Mechanical Analysis of high precision manipulator

Abstract

It is of great importance that high precision manipulators are well designed from a mechanical point of view. A thorough analysis of all mechanical aspects concerning an accurate manipulator will make a good basis for further design. This paper presents a new approach to mechanical analysis of high-precision manipulators. A typical six axis anthropomorphic manipulator configuration is chosen as a model for the analysis. The paper is divided into two main parts ; static deformation analysis and dynamic analysis. The static deformation analysis consists of three sub-parts ; link deformation, joint deformation and total mechanical deformation.

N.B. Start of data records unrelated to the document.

One subsystem of Enterobacter-Hormaechei (paromita98/RECONSTRUCTION-OF-GENOME-SCALE-METABOLIC-MODEL), a genome-scale metabolic model of Enterobacter hormaechei: 6 reactions and 5 genes.

- H+ + meso-2,6-Diaminopimelate → CO2 + L-Lysine in the cytosol. meso-2,6-diaminoheptanedioate carboxy-lyase (L-lysine-forming) (EC 4.1.1.20), no gene assigned.
- ATP + L-Aspartate ⇌ ADP + 4-Phospho-L-aspartate in the cytosol. ATP:L-aspartate 4-phosphotransferase (EC 2.7.2.4), encoded by NZ_CP035385_1_4709570_4707201 or NZ_CP035385_1_640589_643048.
- Phosphate + NADP + L-Aspartate4-semialdehyde ⇌ H+ + NADPH + 4-Phospho-L-aspartate in the cytosol. L-Aspartate-4-semialdehyde:NADP+ oxidoreductase (phosphorylating) (EC 1.2.1.11), encoded by NZ_CP035385_1_4462250_4461153.
- Pyruvate + L-Aspartate4-semialdehyde → H2O + H+ + (2S,4S)-4-Hydroxy-2,3,4,5-tetrahydrodipicolinate in the cytosol. L-Aspartate-4-semialdehyde hydro-lyase (adding pyruvate and cyclizing) (EC 4.3.3.7, 4.2.1.52), encoded by NZ_CP035385_1_3408685_3407810.
- H+ + NADH + (2S,4S)-4-Hydroxy-2,3,4,5-tetrahydrodipicolinate → H2O + NAD + tetrahydrodipicolinate in the cytosol. 2,3,4,5-Tetrahydrodipicolinate:NAD+ oxidoreductase (EC 1.17.1.8, 1.3.1.26), encoded by NZ_CP035385_1_664426_665226.
- H+ + NADPH + (2S,4S)-4-Hydroxy-2,3,4,5-tetrahydrodipicolinate → H2O + NADP + tetrahydrodipicolinate in the cytosol. 2,3,4,5-Tetrahydrodipicolinate:NADP+ oxidoreductase (EC 1.17.1.8, 1.3.1.26), encoded by NZ_CP035385_1_664426_665226.

Subsystem: L-lysine biosynthesis III
82541.19 (emmamglass/ProbioticsAndWomensHealth): Xylene degradation
Organism: Cupriavidus gilardii
4 reactions and 4 genes.
The model file names no subsystems; reactions are grouped by the subsystem or pathway that their identifiers have in BiGG, VMH, KEGG or MetaCyc.

reaction | equation | compartment | EC | gene rule | PMID
4-Methylcatechol:oxygen 2,3-oxidoreductase(decyclizing) | 4-Methylcatechol + O2 -> 2-Hydroxy-5-methyl-cis,cis-muconic semialdehyde + H+ | cytosol | 1.13.11.2 | mmai:sS8_2508 | -
2-Hydroxy-5-methyl-cis,cis-muconic-semialdehyde formylhydrolase | H2O + 2-Hydroxy-5-methyl-cis,cis-muconic semialdehyde -> 2-Hydroxy-cis-hex-2,4-dienoate + Formate + H+ | cytosol | 3.7.1.9 | ica:Intca_1090 | -
3-Methylcatechol:oxygen 2,3-oxidoreductase(decyclizing) | 3-Methylcatechol + O2 -> 2-Hydroxy-6-oxo-hept-2,4-dienoate + H+ | cytosol | 1.13.11.2 | mmai:sS8_2508 | -
2-Hydroxy-5-Methyl-Cis,Cis-Muconate 2-Oxo-5-Methyl-Cis-Muconate Isomerase | 2-Hydroxy-5-methyl-cis,cis-muconate <-> 2-Oxo-5-methyl-cis-muconate | cytosol | 5.3.2.- | cgd:CR3_3493 or cgd:CR3_1983 | -

Genes: mmai:sS8_2508, cgd:CR3_3493, cgd:CR3_1983, ica:Intca_1090
Glyoxylate and dicarboxylate metabolism in Parabacteroides distasonis
Subsystem of Parabacteroides_distasonis_MODEL (pavan-kumar-s/community_modelling), a genome-scale metabolic model of Parabacteroides distasonis. It holds 8 reactions and 11 genes.
The model file names no subsystems; reactions are grouped by the subsystem or pathway that their identifiers have in BiGG, VMH, KEGG or MetaCyc.

1. hydrogen-peroxide:hydrogen-peroxide oxidoreductase (rxn00006_c0), EC 1.11.1.6, 1.11.1.21
   2 H2O + O2 → 2 H2O2  (cytosol)
   Genes: Parabacteroides_distasonis.CDS.52
   Rhea 20312, 20310; KEGG R00009; MetaNetX MNXR96455

2. hydroxypyruvate aldose-ketose-isomerase (rxn01015_c0), EC 5.3.1.22
   Hydroxypyruvate ⇌ Tartronate semialdehyde  (cytosol)
   Genes: Parabacteroides_distasonis.CDS.153
   Rhea 11955; KEGG R01394; MetaNetX MNXR100692

3. glycolaldehyde:NAD+ oxidoreductase (rxn00979_c0), EC 1.2.1.21
   H2O + NAD + Glycolaldehyde → NADH + 2 H+ + Glycolate  (cytosol)
   Genes: Parabacteroides_distasonis.CDS.1937
   Rhea 20004, 20002; KEGG R01333; MetaNetX MNXR100060

4. 4-hydroxy-2-oxoglutarate glyoxylate-lyase (pyruvate-forming) (rxn00328_c0), EC 4.1.3.16, 4.1.3.42
   4-Hydroxy-2-oxoglutarate ⇌ Pyruvate + Glyoxalate  (cytosol)
   Genes: Parabacteroides_distasonis.CDS.3020
   Rhea 18172; KEGG R00470; MetaNetX MNXR97219

5. Glycolate:NADP+ oxidoreductase (rxn00324_c0), EC 1.1.1.26, 1.1.1.79
   NADPH + Glyoxalate + H+ → NADP + Glycolate  (cytosol)
   Genes: (Parabacteroides_distasonis.CDS.60 and Parabacteroides_distasonis.CDS.2784) or (Parabacteroides_distasonis.CDS.60 and Parabacteroides_distasonis.CDS.2784)
   Rhea 10995; KEGG R00465; MetaNetX MNXR100332

6. Glycolate:NAD+ oxidoreductase (rxn00512_c0), EC 1.1.1.26, 1.1.1.29, 1.1.99.14
   NADH + Glyoxalate + H+ → NAD + Glycolate  (cytosol)
   Genes: Parabacteroides_distasonis.CDS.60 and Parabacteroides_distasonis.CDS.2784
   Rhea 18232; KEGG R00717; MetaNetX MNXR100331

7. aldehyde dehydrogenase (glyoxylate, NAD) (rxn05734_c0)
   H2O + NAD + Glyoxalate ⇌ NADH + 2 H+ + Oxalate  (cytosol)
   Genes: Parabacteroides_distasonis.CDS.335
   MetaNetX MNXR100304

8. 2-Phosphoglycolate phosphohydrolase (rxn00980_c0), EC 3.1.3.18
   H2O + 2-Phosphoglycolate → Phosphate + Glycolate  (cytosol)
   Genes: Parabacteroides_distasonis.CDS.874 and Parabacteroides_distasonis.CDS.3209 and Parabacteroides_distasonis.CDS.2453 and Parabacteroides_distasonis.CDS.858
   Rhea 14370, 14372; KEGG R01334; MetaNetX MNXR102543
- inositol phosphomannosylinositol phosphoceramide D (C24) [Golgi] → 1.34653 inositol phosphomannosylinositol phosphoceramide backbone [Golgi] + 0.284483 C18:0 chain [cytoplasm] + 0.368644 C24:0 chain [cytoplasm]. inositol phosphomannosylinositol phosphoceramide D (C24) [Golgi] SLIME rxn, no gene assigned.
- inositol phosphomannosylinositol phosphoceramide D (C24) [Golgi] ⇌ inositol phosphomannosylinositol phosphoceramide D (C24) [endoplasmic reticulum]. M(IP)2C transport, no gene assigned.
- mannosylinositol phosphorylceramide D (C24) [Golgi] + 1-phosphatidyl-1D-myo-inositol (1-16:1, 2-16:1) [Golgi membrane] → inositol phosphomannosylinositol phosphoceramide D (C24) [Golgi] + diglyceride (1-16:1, 2-16:1) [Golgi membrane]. inositolphosphotransferase (PI (1-16:1, 2-16:1) MIPC-D (C24)) (EC 2.-.-.-), encoded by IPT1.
- mannosylinositol phosphorylceramide D (C24) [Golgi] + 1-phosphatidyl-1D-myo-inositol (1-18:0, 2-16:1) [Golgi membrane] → inositol phosphomannosylinositol phosphoceramide D (C24) [Golgi] + diglyceride (1-18:0, 2-16:1) [Golgi membrane]. inositolphosphotransferase (PI (1-18:0, 2-16:1) MIPC-D (C24)) (EC 2.-.-.-), encoded by IPT1.
- mannosylinositol phosphorylceramide D (C24) [Golgi] + 1-phosphatidyl-1D-myo-inositol (1-18:1, 2-16:1) [Golgi membrane] → inositol phosphomannosylinositol phosphoceramide D (C24) [Golgi] + diglyceride (1-18:1, 2-16:1) [Golgi membrane]. inositolphosphotransferase (PI (1-18:1, 2-16:1) MIPC-D (C24)) (EC 2.-.-.-), encoded by IPT1.
- mannosylinositol phosphorylceramide D (C24) [Golgi] + 1-phosphatidyl-1D-myo-inositol (1-16:0, 2-18:1) [Golgi membrane] → inositol phosphomannosylinositol phosphoceramide D (C24) [Golgi] + diglyceride (1-16:0, 2-18:1) [Golgi membrane]. inositolphosphotransferase (PI (1-16:0, 2-18:1) MIPC-D (C24)) (EC 2.-.-.-), encoded by IPT1.
- mannosylinositol phosphorylceramide D (C24) [Golgi] + 1-phosphatidyl-1D-myo-inositol (1-16:1, 2-18:1) [Golgi membrane] → inositol phosphomannosylinositol phosphoceramide D (C24) [Golgi] + diglyceride (1-16:1, 2-18:1) [Golgi membrane]. inositolphosphotransferase (PI (1-16:1, 2-18:1) MIPC-D (C24)) (EC 2.-.-.-), encoded by IPT1.
- mannosylinositol phosphorylceramide D (C24) [Golgi] + 1-phosphatidyl-1D-myo-inositol (1-18:0, 2-18:1) [Golgi membrane] → inositol phosphomannosylinositol phosphoceramide D (C24) [Golgi] + diglyceride (1-18:0, 2-18:1) [Golgi membrane]. inositolphosphotransferase (PI (1-18:0, 2-18:1) MIPC-D (C24)) (EC 2.-.-.-), encoded by IPT1.
- mannosylinositol phosphorylceramide D (C24) [Golgi] + 1-phosphatidyl-1D-myo-inositol (1-18:1, 2-18:1) [Golgi membrane] → inositol phosphomannosylinositol phosphoceramide D (C24) [Golgi] + diglyceride (1-18:1, 2-18:1) [Golgi membrane]. inositolphosphotransferase (PI (1-18:1, 2-18:1) MIPC-D (C24)) (EC 2.-.-.-), encoded by IPT1.
- mannosylinositol phosphorylceramide D (C24) [Golgi] → 1.1044 mannosylinositol phosphorylceramide backbone [Golgi] + 0.284483 C18:0 chain [cytoplasm] + 0.368644 C24:0 chain [cytoplasm]. mannosylinositol phosphorylceramide D (C24) [Golgi] SLIME rxn, no gene assigned.
- mannosylinositol phosphorylceramide D (C24) [Golgi] ⇌ mannosylinositol phosphorylceramide D (C24) [endoplasmic reticulum]. MIPC transport, no gene assigned.
- GDP-alpha-D-mannose + inositol-P-ceramide D (C26) → GDP + mannosylinositol phosphorylceramide D (C26) in the Golgi. MIPC synthase (EC 2.-.-.-, 2.4.-.-), encoded by (CSG2 and CSH1) or (CSG2 and SUR1).
- mannosylinositol phosphorylceramide D (C26) [Golgi] + 1-phosphatidyl-1D-myo-inositol (1-16:0, 2-16:1) [Golgi membrane] → inositol phosphomannosylinositol phosphoceramide D (C26) [Golgi] + diglyceride (1-16:0, 2-16:1) [Golgi membrane]. inositolphosphotransferase (PI (1-16:0, 2-16:1) MIPC-D (C26)) (EC 2.-.-.-), encoded by IPT1.
- inositol phosphomannosylinositol phosphoceramide D (C26) [Golgi] → 1.37458 inositol phosphomannosylinositol phosphoceramide backbone [Golgi] + 0.284483 C18:0 chain [cytoplasm] + 0.396698 C26:0 chain [cytoplasm]. inositol phosphomannosylinositol phosphoceramide D (C26) [Golgi] SLIME rxn, no gene assigned.
- inositol phosphomannosylinositol phosphoceramide D (C26) [Golgi] ⇌ inositol phosphomannosylinositol phosphoceramide D (C26) [endoplasmic reticulum]. M(IP)2C transport, no gene assigned.
- mannosylinositol phosphorylceramide D (C26) [Golgi] + 1-phosphatidyl-1D-myo-inositol (1-16:1, 2-16:1) [Golgi membrane] → inositol phosphomannosylinositol phosphoceramide D (C26) [Golgi] + diglyceride (1-16:1, 2-16:1) [Golgi membrane]. inositolphosphotransferase (PI (1-16:1, 2-16:1) MIPC-D (C26)) (EC 2.-.-.-), encoded by IPT1.
- mannosylinositol phosphorylceramide D (C26) [Golgi] + 1-phosphatidyl-1D-myo-inositol (1-18:0, 2-16:1) [Golgi membrane] → inositol phosphomannosylinositol phosphoceramide D (C26) [Golgi] + diglyceride (1-18:0, 2-16:1) [Golgi membrane]. inositolphosphotransferase (PI (1-18:0, 2-16:1) MIPC-D (C26)) (EC 2.-.-.-), encoded by IPT1.
- mannosylinositol phosphorylceramide D (C26) [Golgi] + 1-phosphatidyl-1D-myo-inositol (1-18:1, 2-16:1) [Golgi membrane] → inositol phosphomannosylinositol phosphoceramide D (C26) [Golgi] + diglyceride (1-18:1, 2-16:1) [Golgi membrane]. inositolphosphotransferase (PI (1-18:1, 2-16:1) MIPC-D (C26)) (EC 2.-.-.-), encoded by IPT1.
- mannosylinositol phosphorylceramide D (C26) [Golgi] + 1-phosphatidyl-1D-myo-inositol (1-16:0, 2-18:1) [Golgi membrane] → inositol phosphomannosylinositol phosphoceramide D (C26) [Golgi] + diglyceride (1-16:0, 2-18:1) [Golgi membrane]. inositolphosphotransferase (PI (1-16:0, 2-18:1) MIPC-D (C26)) (EC 2.-.-.-), encoded by IPT1.
- mannosylinositol phosphorylceramide D (C26) [Golgi] + 1-phosphatidyl-1D-myo-inositol (1-16:1, 2-18:1) [Golgi membrane] → inositol phosphomannosylinositol phosphoceramide D (C26) [Golgi] + diglyceride (1-16:1, 2-18:1) [Golgi membrane]. inositolphosphotransferase (PI (1-16:1, 2-18:1) MIPC-D (C26)) (EC 2.-.-.-), encoded by IPT1.
- mannosylinositol phosphorylceramide D (C26) [Golgi] + 1-phosphatidyl-1D-myo-inositol (1-18:0, 2-18:1) [Golgi membrane] → inositol phosphomannosylinositol phosphoceramide D (C26) [Golgi] + diglyceride (1-18:0, 2-18:1) [Golgi membrane]. inositolphosphotransferase (PI (1-18:0, 2-18:1) MIPC-D (C26)) (EC 2.-.-.-), encoded by IPT1.
- mannosylinositol phosphorylceramide D (C26) [Golgi] + 1-phosphatidyl-1D-myo-inositol (1-18:1, 2-18:1) [Golgi membrane] → inositol phosphomannosylinositol phosphoceramide D (C26) [Golgi] + diglyceride (1-18:1, 2-18:1) [Golgi membrane]. inositolphosphotransferase (PI (1-18:1, 2-18:1) MIPC-D (C26)) (EC 2.-.-.-), encoded by IPT1.
- mannosylinositol phosphorylceramide D (C26) [Golgi] → 1.13246 mannosylinositol phosphorylceramide backbone [Golgi] + 0.284483 C18:0 chain [cytoplasm] + 0.396698 C26:0 chain [cytoplasm]. mannosylinositol phosphorylceramide D (C26) [Golgi] SLIME rxn, no gene assigned.
- mannosylinositol phosphorylceramide D (C26) [Golgi] ⇌ mannosylinositol phosphorylceramide D (C26) [endoplasmic reticulum]. MIPC transport, no gene assigned.
- GDP-alpha-D-mannose [cytoplasm] ⇌ GDP-alpha-D-mannose [Golgi]. GDP-alpha-D-mannose transport, no gene assigned.
- GMP + H2O → guanosine + phosphate in the cytoplasm. 5'-nucleotidase (GMP), encoded by PHM8.
- ATP + guanosine → ADP + GMP + H+ in the cytoplasm. guanosine kinase, no gene assigned.
- 0.0421665 AMP + 0.0409749 CMP + 0.0421665 GMP + 0.0549082 UMP → RNA in the cytoplasm. RNA pseudoreaction, no gene assigned.
- H+ [extracellular] + GMP [extracellular] ⇌ GMP [cytoplasm] + H+ [cytoplasm]. GMP transport via proton symport, no gene assigned.
- guanosine [cytoplasm] → guanosine [mitochondrion]. guanosine transport, no gene assigned.
- cis-aconitate ⇌ trans-aconitate in the mitochondrion. spontaneous cis-aconitate(3-) to trans-aconitate, no gene assigned.
- cis-aconitate ⇌ trans-aconitate in the cytoplasm. spontaneous cis-aconitate(3-) to trans-aconitate, no gene assigned.
- S-adenosyl-L-methionine + trans-aconitate → (2E)-3-(methoxycarbonyl)pent-2-enedioic acid + S-adenosyl-L-homocysteine in the cytoplasm. trans-aconitate 3-methyltransferase (EC 2.1.1.145), encoded by TMT1.
- hydrogen peroxide + TRX1 → 2 H2O + TRX1 disulphide in the nucleus. thioredoxin (EC 1.11.1.15), encoded by (TRX2 and DOT5) or (DOT5 and TRX1).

A simple fixed beam deformation model is used to simulate every link. Both specific gravity and a load attached at the end of the beam is considered. By varying material, outer dimensions and wall thickness it is possible to determine optimal values. Looking at the whole structure with an attacking force at the end, it is possible to select appropriate motor/transmission combinations. Each combination represents compliance and combined with the arm compliance the total deformation can be found. The result shows that deformation due to compliance in the joints represents 97% of the total. Based on the result of the previous section, the dynamic model can be simplified significantly. The arm elements are supposed to be rigid and all the compliances are due to the joint deformation. This gives a coupled mass/spring system to be analysed. The resonance frequencies of the system are found through theoretical analysis and through simulation in a Finite Element based program for Dynamic analysis of Elastic Mechanisms (FEDEM) (Sintef Production Engineering 1993).